In her Wednesday keynote address for the 18th Annual Barbara Jordan Forum at the LBJ School of Public Affairs, Harvard Law professor Lani Guinier said America must work together to protect current voting rights in the same way civil rights workers convinced President Lyndon Johnson to sign the Voting Rights Act of 1964.
LBJ School dean Robert Hutchings said in a press release that the presence of Guinier, a prominent civil rights lawyer, is especially timely because the school is celebrating the 50th anniversary of the Voting Rights Act this spring.
Guinier said she thinks citizens of the U.S. should consider how similar Western democracies handle voting issues rather than simply comparing different states’ voting policies.
“We really need to embarrass the United States in its claim that [it is] the world’s most important, significant and honorable democracy, when we have such a small percentage of our population participating in any election,” Guinier said in regard to new voter ID laws that critics have called unnecessarily restrictive. “We have in many ways abdicated our commitment to democracy in the name of democracy.”
Guinier said maintaining civil rights accomplishments of the past, such as the Voting Rights Act, will require continued cooperation not only to ensure progress but also to avoid worsening issues of the past by assuming they are no longer problems.
“What was new to me was [not only] how she brought up the past and where we were but also how far we still have to go,” said Judith Mitchell, a former social worker at the Counseling and Mental Health Center.
Mitchell said it’s still hard to have an open and frank discussion about diversity, even within a progressive setting such as the University.
Guinier said we should model current efforts to advance civil rights after the leadership style of Nelson Mandela.
“Nelson Mandela said that you really need to think about leadership the way a shepherd leads a flock,” Guinier said. “The shepherd does not stand in front of the flock and say, ‘Hey, follow me.’ The shepherd identifies one or two individual sheep who are moving in the right direction and then corrals the rest of the flock to follow the leader.”

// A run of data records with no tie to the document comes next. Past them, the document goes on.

Gene set: GTEx Ovary 20-29 vs 30-39
Species: Homo sapiens
Database: Harmonizome dataset GTEx Tissue-Specific Aging Signatures
Description: aging signature described by "GTEx [Tissue] [Background Age] vs [Sample Age]" (Genotype Tissue Expression)
Set type: tissue sample
Association: gene-tissue sample associations by differential expression of gene across tissue samples
Measurement: gene expression by RNA-seq

Increased expression (250):
SPATA18 PTPRB QPRT RAD23A PTMS RBM19 RAP1GDS1 RACGAP1 QRICH1 PSMD6-AS2 PTMAP2 PTMAP5 RAB9B RAI2 RAB1B PUF60 PTER PTEN PTPRC PTPRD PTPRE PTPRF PTPRG PTPRS PTPRT
PTPRU PTGFRN RAB42 RBBP5 RBBP7 RBBP8 RAB14 RAB13 PTGFR PTGER3 PTGER4 RAB20 PSME2P2 RAPGEFL1 RASSF1-AS1 PTCD2 RAB3IP PTK2 PSTK QRSL1 RASSF5 PSMC1P1 RAF1 RALGAPA1 RAB10
QKI QPCTL PZP PTAFR PSMC5 PSMC4 PSMC3 PSMC2 PSMC1 RAP2A RAP2C PTGES3L RASSF2 RAB30-DT RALGAPB RAG1 PTPDC1 RAD18 RBL1 RAB3C RAB3D RAB38 RAB30 RAB31 RAB32
RAB34 RAB37 PTH1R PTGES3P1 PYM1 RB1-DT RALGAPA1P1 RAB5IF PWWP3B RBIS RADX RARS1 PTPA RAMAC PUDP QTRT2 PYCR3 PUM3 RASD1 RASD2 RABEPK RABEP1 RABEP2 PTP4A3 RAB11FIP4
RAB11FIP5 RAB11FIP1 RAB11FIP2 RAB11A PTPRJ PTPRM PTPRN PTPRO RANBP6 RANBP2 A2M PTK2B PYROXD1 PXDC1 RAI14 PTS PSMC3IP PSMG3-AS1 PSME1 PSME3 PSME2 PSME4 RASAL2 RASAL3 PTPRA
RASSF8 PSMD6 PTRH2 RANBP3L RABAC1 RAB5C RASGRP4 RASGRP3 RASGRP2 RAC1P2 PVR PTGES2-DT PSMG3 PSMG1 PTPN22 RARB RABIF RAB43P1 PSMD7 PSMD4 PSMD5 RAD51AP1 RAMP2-AS1 RAD51C RAD51D
PXMP4 RB1 QSOX2 PTGIR PTGIS QDPR RAN RBM20 RAB6B PSMB2 PSMB3 PSMB4 PSMB5 PSMB6 PSMB8 PSMB9 RAB3GAP1 RAB3GAP2 PTPN14 PTPN11 PTPN13 RAPGEF5 RAPGEF6 RAPGEF1 RBM23
RBM25 RBM24 RASL11A RASL11B PWP1 RASGRF2-AS1 RAB27A PSMD13 PSMD11 PSMD14 RAPGEF3 RAPGEF2 PTPN18 RASSF9 RANBP17 PSMD9 RAB7A RAB7B RARRES1 RARRES2 PXN RAP2C-AS1 PYGM PYGL PYGB
PUS7 RAB28 PSTPIP2 PSTPIP1 R3HCC1 PTGS1 PTGS2 RAPH1 RAC2 PSMF1 RAD50 RASA4CP RALY-AS1 RASIP1 RAVER2 RAMP2 RAMP3 RAMP1 PTPN6 PTPN7 QSOX1 PTPN3 RASGEF1B PTPRZ1 RABGAP1
PWWP2A RAP1A RAP1B RBFA RASAL2-AS1 PTPRD-AS1 RAD54L2 PSMD3 RAP1GAP2 PSPC1 RAPGEF4 PTPN1 PXN-AS1 RADIL PURB PUS3 PUS1 R3HCC1L RBM12B-AS1 RAB8A PSORS1C1 RASL12 PTGDS PTGDR PSMD1

Decreased expression (250):
PYCR1 RBM10 RBM11 RBM12 RASL10B PVT1 RAE1 QRICH2 PUS7L QTRT1 RAB9A PTOV1-AS1 PTOV1-AS2 PWAR1 RBM17 RBM15 RBM14 PYCR2 PTTG1 PVRIG RAET1G RBMXP4 PTPRVP PTOV1 RCOR1
RCOR3 RAD23B PTMA RELL2 RBM18 PWAR5 PWAR6 RBM5 RBM6 RBM7 REL RDH11 RABGAP1L PPP2R3A PPP2R3C RAB26 RAB25 RAB24 RAB23 RAB21 RBM4 RBMX RALGAPA2 RBPJ RCBTB2
RAB1A RAB17 RAB12 RAB18 RASA4B RCHY1 RAP2B RABL2B RABL2A RCCD1 RAB3A RAB2B RALGDS PTGES3P2 RBPMS RBMS2 RBMS3 RBMS1 PTRHD1 PTN RBM48 RBM45 RBM42 RBM4B RECQL4
RECQL5 PTPRN2 PYROXD2 RBFADN RAB36 PTGR3 RACK1 RCC1L PTGES3P3 RCAN1 RASSF8-AS1 PUS10 RAD17 RBL2 RDH5 PPP2R2D RANGRF RAB3B RANP4 RARS2 RC3H1 PTPRH PTPRK PUSL1 PXDNL
PPP2R5B PPP2R5D RALGPS1 RALGPS2 RAB43 RBBP4 RBBP9 RAB4A RC3H2 RAB11B RDX RAB11B-AS1 RASA4DP RANBP3 RANBP1 RANBP9 RARA-AS1 RB1CC1 RBMX2 PTP4A2 PTP4A1 RAB11FIP3 RBM22P2 RAB15 RAB4B
REC8 RARA RBCK1 PTRH1 RAB29 RAB5B RAB5A RASGRP1 RANGAP1 RBAK PTGR2 PTGR1 RELA RELN RCOR2 RAB22A PXMP2 RECK PWWP2B RAB40A RAB40B RAB40C PTTG1IP RAP1GAP RBFOX1
RARG RBFOX3 RABGGTA RABGGTB RAD51B PTPN21 PTPN20 RASA3 RASA2 RASA1 RASA4 REG1A PPP3CB PPP3CA RAB33B RAB33A RALBP1 PTPMT1 PTPN12 RAD9A RAB6A QPCT RAB27B PTPN23 RAD54B
RCE1 RAD51-AS1 RBM22 RAB28P5 PTHLH RABGEF1 PYGO2 PYGO1 PWP2 QRFP PXYLP1 RAD9B PYCARD RAB2A RASGRF2 RASGRF1 RCN2 RDH10-AS1 R3HDM2 R3HDM1 R3HDM4 RDH13 RDH10 RDH16 PXK
RBM15B RANBP10 RBFOX2 RAVER1 RBM39 A1BG RBMS3-AS3 PTK6 PTK7 RASSF6 RASSF7 RASSF1 RAC1 RAC3 RAD51 RAD52 RBPMS2 RBM38 PXDN PTPRG-AS1 PUM1 PUM2 RAB11FIP1P1 PURG PURA
QSER1 RAD21 RAB8B RAB3IL1 RABL3 RABL6 RAB39B RASGEF1A RBKS REEP2 REEP4 RBM8A RALA RALB RALY RBM12B PTPN4 PTPN5 PTPN2 PTPN9 RASEF RCC2 RCC1 REEP6 PWRN1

Bea Ann Smith, a law professor, former judge of the Texas Court of Appeals, Third District, and longtime friend of Barbara Jordan, said she loved Guinier’s speech because the issues of diversity and voter ID laws are problems that require cooperative solutions.
“I thought her idea about leading from behind seems very appropriate right now,” Smith said. “Collaboration and consensual leadership instead of authoritative leadership is much more effective.”